» EXERCISE DESCRIPTION
Among the lines below, restate word for word only those from the line with "3.5251e-07 prot_C4R914 [cytoplasm] + pmet_r_0296" through the line with "55. cis-prenyltransferase step 17 (No1)", with both end lines kept.

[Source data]
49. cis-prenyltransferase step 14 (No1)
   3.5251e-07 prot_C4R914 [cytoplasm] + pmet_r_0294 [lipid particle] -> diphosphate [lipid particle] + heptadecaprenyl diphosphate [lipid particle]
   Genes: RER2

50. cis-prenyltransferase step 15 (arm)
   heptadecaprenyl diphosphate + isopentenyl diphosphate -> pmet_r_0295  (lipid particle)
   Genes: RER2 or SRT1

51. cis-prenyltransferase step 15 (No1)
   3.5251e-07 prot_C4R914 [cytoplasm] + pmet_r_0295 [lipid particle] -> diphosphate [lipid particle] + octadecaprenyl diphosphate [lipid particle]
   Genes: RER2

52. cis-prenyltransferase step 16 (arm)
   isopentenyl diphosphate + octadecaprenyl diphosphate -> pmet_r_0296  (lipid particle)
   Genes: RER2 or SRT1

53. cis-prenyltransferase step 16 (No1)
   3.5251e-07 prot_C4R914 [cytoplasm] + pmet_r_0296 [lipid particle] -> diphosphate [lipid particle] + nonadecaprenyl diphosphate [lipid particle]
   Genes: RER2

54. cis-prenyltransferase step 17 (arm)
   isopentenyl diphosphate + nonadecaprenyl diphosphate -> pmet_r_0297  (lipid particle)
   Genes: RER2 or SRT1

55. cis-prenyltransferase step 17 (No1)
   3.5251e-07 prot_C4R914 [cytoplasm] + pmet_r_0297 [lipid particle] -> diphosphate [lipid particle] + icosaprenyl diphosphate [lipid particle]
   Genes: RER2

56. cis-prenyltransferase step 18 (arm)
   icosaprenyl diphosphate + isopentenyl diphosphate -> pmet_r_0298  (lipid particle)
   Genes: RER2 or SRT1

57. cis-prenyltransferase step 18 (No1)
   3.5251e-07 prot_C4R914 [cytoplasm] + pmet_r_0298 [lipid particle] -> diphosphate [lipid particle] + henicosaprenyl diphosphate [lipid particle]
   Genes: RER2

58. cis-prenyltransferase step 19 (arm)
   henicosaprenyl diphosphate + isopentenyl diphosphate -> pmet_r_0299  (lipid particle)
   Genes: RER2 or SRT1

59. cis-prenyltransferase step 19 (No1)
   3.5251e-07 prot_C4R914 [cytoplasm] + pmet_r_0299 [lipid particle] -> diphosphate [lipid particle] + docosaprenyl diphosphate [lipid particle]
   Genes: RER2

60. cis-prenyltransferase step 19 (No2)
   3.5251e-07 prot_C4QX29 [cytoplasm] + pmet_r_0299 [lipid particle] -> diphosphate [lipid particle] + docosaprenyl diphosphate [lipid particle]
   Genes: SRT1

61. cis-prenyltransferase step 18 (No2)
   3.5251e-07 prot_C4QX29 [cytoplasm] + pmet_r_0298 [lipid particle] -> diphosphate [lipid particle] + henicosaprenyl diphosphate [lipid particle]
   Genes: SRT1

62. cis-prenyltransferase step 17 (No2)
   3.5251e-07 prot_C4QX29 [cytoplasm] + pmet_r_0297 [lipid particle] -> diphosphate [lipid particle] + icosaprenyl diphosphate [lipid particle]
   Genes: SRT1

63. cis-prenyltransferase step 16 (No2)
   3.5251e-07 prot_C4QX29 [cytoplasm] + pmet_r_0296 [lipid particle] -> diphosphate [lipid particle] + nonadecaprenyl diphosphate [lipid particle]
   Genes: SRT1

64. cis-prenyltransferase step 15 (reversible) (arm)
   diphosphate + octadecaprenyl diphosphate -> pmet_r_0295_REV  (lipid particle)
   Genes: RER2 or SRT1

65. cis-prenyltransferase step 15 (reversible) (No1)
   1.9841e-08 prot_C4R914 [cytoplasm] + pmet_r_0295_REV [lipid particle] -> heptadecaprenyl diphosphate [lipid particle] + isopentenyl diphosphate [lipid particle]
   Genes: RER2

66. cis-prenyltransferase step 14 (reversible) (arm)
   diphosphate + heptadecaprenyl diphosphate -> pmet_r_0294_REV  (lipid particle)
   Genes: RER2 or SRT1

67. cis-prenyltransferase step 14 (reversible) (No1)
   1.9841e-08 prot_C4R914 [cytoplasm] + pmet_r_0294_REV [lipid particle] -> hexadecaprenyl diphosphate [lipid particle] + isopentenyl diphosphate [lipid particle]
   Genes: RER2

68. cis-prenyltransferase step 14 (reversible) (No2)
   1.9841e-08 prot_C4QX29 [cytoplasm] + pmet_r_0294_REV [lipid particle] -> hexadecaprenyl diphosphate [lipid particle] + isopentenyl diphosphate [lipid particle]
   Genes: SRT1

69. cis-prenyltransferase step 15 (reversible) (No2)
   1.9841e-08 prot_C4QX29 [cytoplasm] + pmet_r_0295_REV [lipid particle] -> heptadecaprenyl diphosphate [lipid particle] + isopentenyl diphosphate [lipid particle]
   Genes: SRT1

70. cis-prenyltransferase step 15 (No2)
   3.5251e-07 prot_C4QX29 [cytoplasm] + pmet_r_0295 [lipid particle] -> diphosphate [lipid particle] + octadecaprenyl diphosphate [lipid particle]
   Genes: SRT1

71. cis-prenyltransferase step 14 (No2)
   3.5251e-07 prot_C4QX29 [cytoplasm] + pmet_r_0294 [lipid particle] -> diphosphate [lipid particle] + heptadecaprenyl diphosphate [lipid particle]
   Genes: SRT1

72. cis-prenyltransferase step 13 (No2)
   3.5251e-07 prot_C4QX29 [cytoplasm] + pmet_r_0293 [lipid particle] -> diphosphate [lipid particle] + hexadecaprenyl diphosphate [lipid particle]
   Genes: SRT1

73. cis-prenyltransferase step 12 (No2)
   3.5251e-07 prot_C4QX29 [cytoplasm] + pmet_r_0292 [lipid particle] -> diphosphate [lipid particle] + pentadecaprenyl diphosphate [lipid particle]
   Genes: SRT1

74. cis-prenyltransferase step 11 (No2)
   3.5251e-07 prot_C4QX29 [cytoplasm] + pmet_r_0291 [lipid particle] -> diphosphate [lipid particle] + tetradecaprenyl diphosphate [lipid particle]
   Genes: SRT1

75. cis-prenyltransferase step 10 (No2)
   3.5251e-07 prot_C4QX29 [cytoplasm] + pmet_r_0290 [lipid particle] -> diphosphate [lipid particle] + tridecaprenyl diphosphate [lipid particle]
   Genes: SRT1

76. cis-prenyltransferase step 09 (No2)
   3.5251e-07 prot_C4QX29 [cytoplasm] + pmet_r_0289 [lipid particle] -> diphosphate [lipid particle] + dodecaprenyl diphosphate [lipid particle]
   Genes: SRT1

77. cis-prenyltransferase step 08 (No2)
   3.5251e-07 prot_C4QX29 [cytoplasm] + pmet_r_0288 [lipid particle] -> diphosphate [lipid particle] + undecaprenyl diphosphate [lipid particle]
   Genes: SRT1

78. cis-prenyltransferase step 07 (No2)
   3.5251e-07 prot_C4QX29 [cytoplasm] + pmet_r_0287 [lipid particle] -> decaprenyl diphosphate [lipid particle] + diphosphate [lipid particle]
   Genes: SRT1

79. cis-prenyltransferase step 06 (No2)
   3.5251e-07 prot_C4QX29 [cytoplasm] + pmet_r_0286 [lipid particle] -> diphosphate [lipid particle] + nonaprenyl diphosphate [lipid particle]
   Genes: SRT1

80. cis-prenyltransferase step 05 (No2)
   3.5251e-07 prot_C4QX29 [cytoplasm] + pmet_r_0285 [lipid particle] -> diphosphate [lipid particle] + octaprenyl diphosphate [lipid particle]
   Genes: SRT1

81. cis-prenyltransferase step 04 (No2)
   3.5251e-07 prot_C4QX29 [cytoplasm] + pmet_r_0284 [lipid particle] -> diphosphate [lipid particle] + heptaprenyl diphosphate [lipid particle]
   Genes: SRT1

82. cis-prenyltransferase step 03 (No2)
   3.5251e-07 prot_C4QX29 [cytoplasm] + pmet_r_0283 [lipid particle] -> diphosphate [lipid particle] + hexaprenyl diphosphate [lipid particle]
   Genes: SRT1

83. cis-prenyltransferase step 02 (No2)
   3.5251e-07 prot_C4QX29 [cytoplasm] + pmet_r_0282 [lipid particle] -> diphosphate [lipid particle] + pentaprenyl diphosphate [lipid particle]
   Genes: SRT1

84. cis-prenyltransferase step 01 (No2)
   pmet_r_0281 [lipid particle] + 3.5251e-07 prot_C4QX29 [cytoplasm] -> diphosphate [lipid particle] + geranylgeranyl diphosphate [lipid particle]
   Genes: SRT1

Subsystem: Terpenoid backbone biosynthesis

» OUTPUT OF THE EXERCISE
   3.5251e-07 prot_C4R914 [cytoplasm] + pmet_r_0296 [lipid particle] -> diphosphate [lipid particle] + nonadecaprenyl diphosphate [lipid particle]
   Genes: RER2

54. cis-prenyltransferase step 17 (arm)
   isopentenyl diphosphate + nonadecaprenyl diphosphate -> pmet_r_0297  (lipid particle)
   Genes: RER2 or SRT1

55. cis-prenyltransferase step 17 (No1)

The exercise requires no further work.